As far as the client application is concerned a simple framework import is needed. The API is also extremely simple since it only consists of an NSOperation subclass which has a well-known and simple, yet extremely powerful, API. The operation implementation takes care of setting up an XPC connection with the XPC service. The service itself runs the actual internal operation. As far as the client is concerned however, the whole architecture is abstracted away it just feels as if the operation were running in process. In order to make full use of the asynchronous behavior of the XPC setup we want our in-process operation to be concurrent. It will simply message the service through the XPC connection on start and wait for the message’s response handler to finish.

Fitting in the Sandbox

Now, when designing a framework, one needs to plan for every use case. In particular, one needs to take into account the environment the host application will be running in. We want our framework to work nicely in the most restrictive environment while still supporting looser ones. Translating this into modern security tools for Cocoa application this means that our framework will need to play nicely with a sandboxed application, assuming no particular entitlements have been specified.

The XPC service will thus have to be sandboxed (and can specify its own entitlements even though one can argue that it shouldn’t require more than what the host application does, which could well be none). The client-side part of the framework will be running in the host application’s process and will thus inherit its sandbox restrictions.

Keeping this in mind, we should design our framework to work with a sandboxed application with no entitlements.

Luckily, the framework will only need two URLs, one of the executable and one of the directory in which the headers will be written into, and won’t require any network connectivity or fancier capabilities that would require a special entitlement. We can safely assume that the URLs have been acquired by the application in a sandbox-safe manner and we have write access to the export directory.

Sharing URL between sandboxed applications

With this in mind, our problem is only reduced to providing the XPC service with valid URL that it can resolve. NSURL has a very nice feature to send URL containing security information between processes called bookmark data.

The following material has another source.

Column: 12967_2024_5037_MOESM7_ESM.csv--GREAT_version_4_0_4
Genes (1045): PERP, DAGLA, SCG3, FOXJ2, ARHGAP31, TSEN2, NEFL, CAMK1D, CD53, UBE2F, DDX60L, CLEC2D, PDE5A, CHST2, TSPAN5, KCNJ1, NEURL1, OLFM1, VEGFC, GABARAPL1, BDNF, POFUT2, HSPA2, ADPRH, TENT5C, ZRSR2, BMPER, EXT2, RPL37A, FCMR, ADORA2A, SLC38A1, TYRP1, MMP3, PYURF, CCDC12, PTGER3, SRR, RACGAP1, COX20, CCDC88A, FBXW7, NAB1, ZDHHC6, FASLG, LAMP3, RASSF5, KALRN, FLI1, TMEM45B, DNAJA1, MKLN1, CLEC3B, FMN1, MAP3K13, HIC1, ZBTB38, CNEP1R1, C3AR1, COA1, CLXN, COL21A1, ANKRD50, SLN, AQP1, CYP1A1, NRIP1, ITGA6, SLC6A12, EPHA4, MAFB, ODAD2, PABPC1L, CHLSN, TNFSF4, TMEM161B, ACAA2, RAC2, CDH2, DNER, PCGF6, PSMA6, RGS4, KCTD12, ATG4A, PCNX1, SLX9, TGM2, TMEM268, BLID, DCAF13, POLE4, TSLIG2, RARB, SACK1A, ALCAM, SAR1B, INO80D, CDK8, H2AC6, CALCRL, PIK3AP1, MYOT, AVPI1, VEGFA, TNFRSF10C, RDX, CHSY3, ZNF138, SUCNR1, NAV2, GLS, GPR4, EXT1, P4HA3, GPR176, MSMO1, DOCK2, DNMBP, CYP4F2, SAMD4A, MOCS2, SMU1, MRPL44, ASAH1, PLAU, CTSS, CCDC86, NFKBIA, POMC, TIMP3, SAMSN1, FGF2, NCK1, RAB21, FOXF1, RBMXL3, PKD2L2, HHLA2, THSD4, RFWD3, POLB, IFNE, TMX3, GBE1, DCBLD2, MPDZ, PCDH18, OLFML2B, OLR1, NEBL, NEK7, TSPAN13, ELK3, GNA14, HECA, MICOS10, SLC25A30, WARS2, KIAA1549L, PDK1, TMEM154, RXFP2, MTRF1L, CUL3, LAMA1, SOHLH2, DRAM1, IMMP2L, MEIS2, RRBP1, MGLL, PTPRB, AVEN, GTF2A2, NEFM, TNFAIP3, CHST7, NRF1, HRH1, ST6GAL1, PRKCQ, IFI30, KITLG, CD46, SH3PXD2A, PLAC1, SUCO, MBNL2, LYN, FER1L6, IL15, ARID2, RPS6KL1, SLC30A9, TLN2, CD70, CEP44, ANXA10, GPR87, SLC38A2, HINT1, MTHFSD, ITGB1, EREG, CH25H, NELFA, TBX3, COQ10B, RIF1, SH3KBP1, ARHGAP28, HAO2, GRIP2, CD34, MYPN, PDE6H, SIGLEC11, KCNE2, FAM24B, P2RY14, OSBPL6, ATXN3L, SYNJ2, TTR, SMIM3, MCF2, ANKDD1A, SLC22A5, GNG4, CXCL8, RSAD2, SLC35F3, ACSL5, GFPT1, ADAMTS9, UMPS, SPATS1, MSR1, PDCD1LG2, CALM3, OLIG3, CD44, ADGRB2, JADE1, KCNC4, PPP1R3F, RPS20, MMP16, FAABTP, IL18R1, SCOC, CAPZA2, TNFRSF10D, PLAT, PCOLCE2, MCTP2, SPOCK3, FBXO15, SAP25, CAPSL, GLCE, PTX3, TSC22D1, PI4K2A, SPRTN, C1orf185, GNG12, FRMD4A, NETO1, SDC1, IFI44, TRIM69, HAPLN1, TENM2, BDKRB1, BET1, SPRY4, VAV3, SLX4IP, ISG20, PRND, NPSR1, NOA1, PCSK2, RAB44, SMAD5, SYT7, SLIT2, ANTXR2, TLL1, ATP1A1, NAV1, PLPP3, SELL, NUDT6, PLAUR, KIF23, CDKN1A, DCTD, KHDRBS3, ADAM12, TAF4, ADAM19, TMEM51, FBLN7, ALX4, COL6A3, POFUT3, SERPINE2, SMYD2, NRP1, ATP11C, TMEM163, ADIRF, GBP3, DPYS, TMEM41A, NUFIP1, DOP1B, EIF2D, AP1S3, RPRD1A, EVA1A, IFI44L, BPNT2, CDNF, C11orf91, ZNF619, TRAPPC10, LPAR3, S1PR3, LIMA1, PVR, TUSC3, DKK3, IL1B, SLC20A1, ITGA11, SLC1A2, LONRF3, PRPS1, GK3, SORL1, DSTN, GEM, NT5E, MRPL16, ANO6, OSBPL3, SLC7A11, XRCC5, GK2, AKAP13, STOM, PRKAG2, TMEM39A, CLEC7A, LMO7, CD38, MET, RC3H2, RAP2A, CDH12, B4GALT5, RBM15, S100Z, INS-IGF2, HIVEP3, TGFBR3, SLC39A11, RET, TNFRSF19, GLIPR1, GDAP2, SFMBT2, BLOC1S5, TRPC1, TRIM25, ITPRID2, PIGK, TRIM26, PNP, C1QTNF7, SETD6, LRRC49, CRNN, CD58, SNX14, RNASE10, RASGEF1C, CCND1, H2BC11, JPH1, CDK17, CDKN2C, CADM4, HDAC4, KIAA1586, SBK2, KIF17, COL18A1, IGFBP7, TSLIG3A, PTGFR, LIPG, SLC38A4, TNFRSF11B, PRTG, TAF13, SNAP91, SOX9, IL12A, PSD4, FBXO5, IFNK, CEACAM16, NAV3, ASB3, PPP1R3C, ARHGAP42, PDGFRL, DEPDC7, ZNF473, EDC3, RGS5, ERC1, CORO2B, RARRES2, CLEC3A, FGF20, TMEM26, DNAH6, TMEM156, ARMC9, ABI3, PCM1, DUSP4, ARHGAP20, DDX60, SCAF11, ABCC2, ROPN1B, ITPRIP, NR2F2, MMADHC, EMC7, SLC35F2, TMEM120B, FLG2, SLC22A4, CLEC1A, TBC1D21, TIFA, PCSK5, BCAR3, EFR3B, ADHFE1, SETD2, SRPX2, REPS1, CLNK, SYN2, COL4A6, RHOF, CTH, VAT1L, RASGRP3, DYSF, PAX8, IQSEC3, NOTUM, AOX1, UPB1, PGM3, CHAC2, IFIH1, ADGRG3, RAP1GDS1, RFLNB, CNNM1, RHOBTB1, PRKRA, HTR7, OPA3, SSC5D, MPHOSPH9, SLC6A6, PAQR5, BEND6, TNFSF8, GRAMD2B, SPOCD1, SCML1, EPHX3, HECTD2, MED10, RNF144A, LIN7C, FAM222B, TFPI2, NPTX2, COX18, PLA1A, TMEM106A, TATDN2, AP1AR, CEACAM19, PANX2, PAPOLG, MOSPD1, PDLIM7, AHI1, B3GLCT, GAGE12C, USP47, EDEM3, TPBGL, HTR2B, ZNF804A, NEDD4, PELO, PTGIS, ANP32A, LIPA, IL24, RGS20, CXCL6, CKMT2, TGFBR2, EGLN1, PDCL, NRG1, FABP2, TPM1, EFHD2, ZNF420, BCL3, EDN2, NTSR1, SLC35G2, PHOSPHO1, LRP2BP, GPR150, DGKI, OSTC, TGFBI, KL, CYP26B1, SELP, MED13L, C3, SYN3, SDR16C5, ATF6, LRRC17, SLC46A3, F2R, ZCCHC12, ACTR3C, INA, LOXL2, RERG, SYTL4, MYO7A, MPL, BMP3, STARD13, MEDAG, IFRD1, TNC, AADAC, BRD4, DESI2, PHLDA1, HORMAD1, GSN, ALDH7A1, DUSP1, AQP6, FNBP1L, SMOX, MICB, MTUS1, SFRP1, CALM1, ETS1, STK17A, ATP1B1, PELI2, LTO1, CCN4, PPME1, B4GALT2, CAV2, MLKL, ATP8A2, OTULIN, WWC1, PWP1, TNFSF15, PRNP, SLC5A3, DIRAS3, H4C8, IGF2R, PODN, PENK, MICALL1, TMEM65, TNFSF14, NAT2, NR2E3, EVI2B, HHIPL2, CRTAM, HERC3, LRRK1, STAT1, CDA, CALCR, MAP3K15, MMP1, RASA2, MCCD1, PWP2, PIK3R1, WDR47, NCBP2L, ME1, TSPAN18, ATG7, ACAN, MAP1B, EPGN, C4orf33, LAMC2, COL1A2, MYOF, DOCK10, RPL34, CCDC24, PRDM8, GREM1, TMEM33, SLC30A5, LRIF1, SLC25A37, ZNF22, IL36G, HLX, SPHKAP, MORC3, PPP1R26, RFC1, PSD3, FABP12, LYST, ITGA2, HSPH1, WDR19, RADX, GOT1, TRIO, H2AZ1, MME, SIPA1L1, MYCT1, CTHRC1, ZNF322, SYT16, CDCP1, ATP6V1G3, CPEB4, SCP2, ARL4D, ZHX1, SCG2, SPCS3, LAPTM4A, CDC42EP3, PPP1R1C, MTIF2, DUSP6, SPOCK1, C22orf23, FAP, BOD1L1, BLZF1, TWIST2, HSPE1, SYTL5, DCT, ABCD3, HNRNPUL1, KLF9, IL33R, LY96, TSPAN14, CDC7, FAM114A1, ENPP2, MGAT5, CRABP2, KTN1, KCNMB4, ZMAT4, KPNA3, AMD1, TFDP2, WASF3, SEMA3C, MYADML2, ATE1, PDE8A, NIPAL4, PRSS35, RAB27B, BTBD10, R3HCC1, SNAI2, TGFB1, N4BP2L2, SLC9A9, TRABD2A, TXK, IL7R, JAG1, TOMM34, ARSK, ZFP42, RPL39L, DUSP5, FANK1, GHRHR, PID1, TMEM87B, DOK5, FGF1, KCNJ5, CBLB, B4GALT6, MRPS27, OPN5, F2RL1, DST, FDX1, PWWP3B, TRAF4, NKX3-1, TTC7B, RPL14, ERP27, AP3M2, QPCT, HEG1, NSMCE4A, GHSR, RHOJ, GPER1, COPS8, TOP2B, CENPF, PTGIR, VCL, PTGES, RHEB, PRRG4, SHC3, SMC3, CCNH, CHRM2, TNFSF10, SERPINE1, CCBE1, CCDC68, SLC22A1, C1orf21, BFSP1, TIMP4, INS, MYO16, SCAMP1, TNFSF18, UACA, NRP2, SCLY, PODXL, RNASEH2B, FHL2, TMEM130, PRRX2, IGFL2, NMNAT2, ESM1, NDRG1, VEPH1, LARP6, SRPX, GLI3, UBASH3B, BMAL1, STRIP2, SPRYD7, AGFG2, PHF3, SNAPC1, LSMEM1, AP1S2, CCNL1, PACRGL, PTPN14, VPS13D, MINDY4, IGFBP2, OGFRL1, SLC39A6, NCEH1, PINK1, CYP27B1, HIF1A, TPT1, H1-4, SIRT1, OR10H1, MPP7, BRCA2, HTRA1, SHISA2, TMTC3, FOXI1, LIAT1, RPRD1B, ANKRD17, FBH1, SPG21, ADGB, BMP2, TBC1D22A, ST14, IKBKB, ASAP1, ST3GAL6, GADL1, IRF8, LMAN1, TRPC7, DPH6, SYT1, LARP1B, PTGDR2, NSG2, RIMS1, MPV17L2, SERAC1, FBXL14, RND3, KIF13B, NUP35, ZNF114, NTRK3, KRR1, CERS5, DGKE, RIC1, TMEM38B, MLLT10, KLHL4, EQTN, CYP26A1, BCL11A, MCCC1, ZC3H12C, GCH1, NT5DC4, RBMXL1, TM9SF3, FEM1B, OSTF1, VIP, INHBA, NME7, DBX1, STX3, FAM9C, PRICKLE2, CPEB2, WASHC3, TACR1, FAM24A, GNAT3, SCHIP1, NIPAL1, GAP43, LRP12, SSTR3, OR5B21, ATP1B3, MYH15, OMG, B3GNT7, GCNT3, GSKIP, POMP, KCNK1, DIO2, BZW1, PSMD1, ANTXR1, DOCK4, TNFAIP6, EFNB2, CSGALNACT2, TRIM39, CDK2AP1, PRMT3, SLC9A7, TRPM3, SSX2IP, GSTO2, SLCO2B1, IRGM, SNX18, NES, NTNG1, ZNF585A, CDH4, KCNE4, HAND2, HSBP1, LHFPL2, STRIT1, TMEM174, HK2, TRIML2, FGF5, TENT5A, FTL, PTCHD4, LPXN, ABTB3, ZNF574, HERC4, FGFBP1, APLP2, HEATR3, TIE1, NEURL1B, CLGN, CCDC97, SNX25, ABTB1, TENM3, HS3ST1, GSDME, IL13RA2, IGFBP5, PGF, DMBT1, CYRIB, NSD2, ST6GALNAC5, IL1A, TCEA1, KIF18A, CAV1, MAPK9, POU2F2, TMOD2, TERB2, TENT5B, TNFRSF1B, ARHGAP40, MYB, KCNRG, IGFL1, TFPI, DUSP10, PTN, CMPK2, ICE1, SSTR1, NID1, ADRA1D, TMEM171, RNF217, FAM241A, PPARG, F3, STXBP5, ODAD1, TMEM63B, EDIL3, ADARB1, TP53I11, KCNE1, CEACAM1, GPHB5, CDH11, PGRMC2, SMLR1, AP1S1, TMEM200A, NBL1, VPS13A, IL37, TYW3, NFRKB, MYBL1, LRRC53, IPO9, JADE2, SLC12A8, LSAMP, CXCL17, AGR2, RASGRF2, CCDC181, TNFSF9, CCDC3, MOV10L1, GTF3C6, ZNF107, THBS1, LIPH, KCNK2, RGS17, IL15RA, DDIT4L, SEMA5A, CDH17, MMP10, SPART, ATOH7, RCAN1, TNFSF13B, IMPA1, SLCO4A1, CLEC14A, SLC32A1, TRNP1, CD274, RFPL4B, LOXL1, IFNA1

Column: 12967_2024_5037_MOESM8_ESM.csv--factor
Genes (35): NR3C1, BHLHE40, STAT1, TEAD1, RARA, PBX3, E2F4, ELF1, ZNF680, GATA2, ETS1, MAFF, BMAL2, TFDP1, ESRRA, HIF1A, ZEB1, MEIS2, RUNX1, MLX, EPAS1, ETS2, BMAL1, FOXM1, YY1, E2F3, FOXK2, E2F1, SMAD3, TBX3, PRDM4, ZBTB33, MAX, XBP1, TGIF1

By making sure that the client-side part of the framework create bookmark data before messaging the XPC service we can be sure that the service will be able to resolve this bookmark to a valid URL it will have right to read and/or write.


By slightly extending class-dump and running it in process as an operation we were able to provide a nicer error API. In order to provide fault tolerance we moved the execution of class-dump to an XPC service. Finally, we abstract this service away in a Cocoa framework vending a simple NSOperation. Both the service and the framework play nicely in a sandboxed environment.

You can check out the fork on GitHub. I have also created a simple OS X sample application that demonstrates how to integrate the framework. The project is also on GitHub.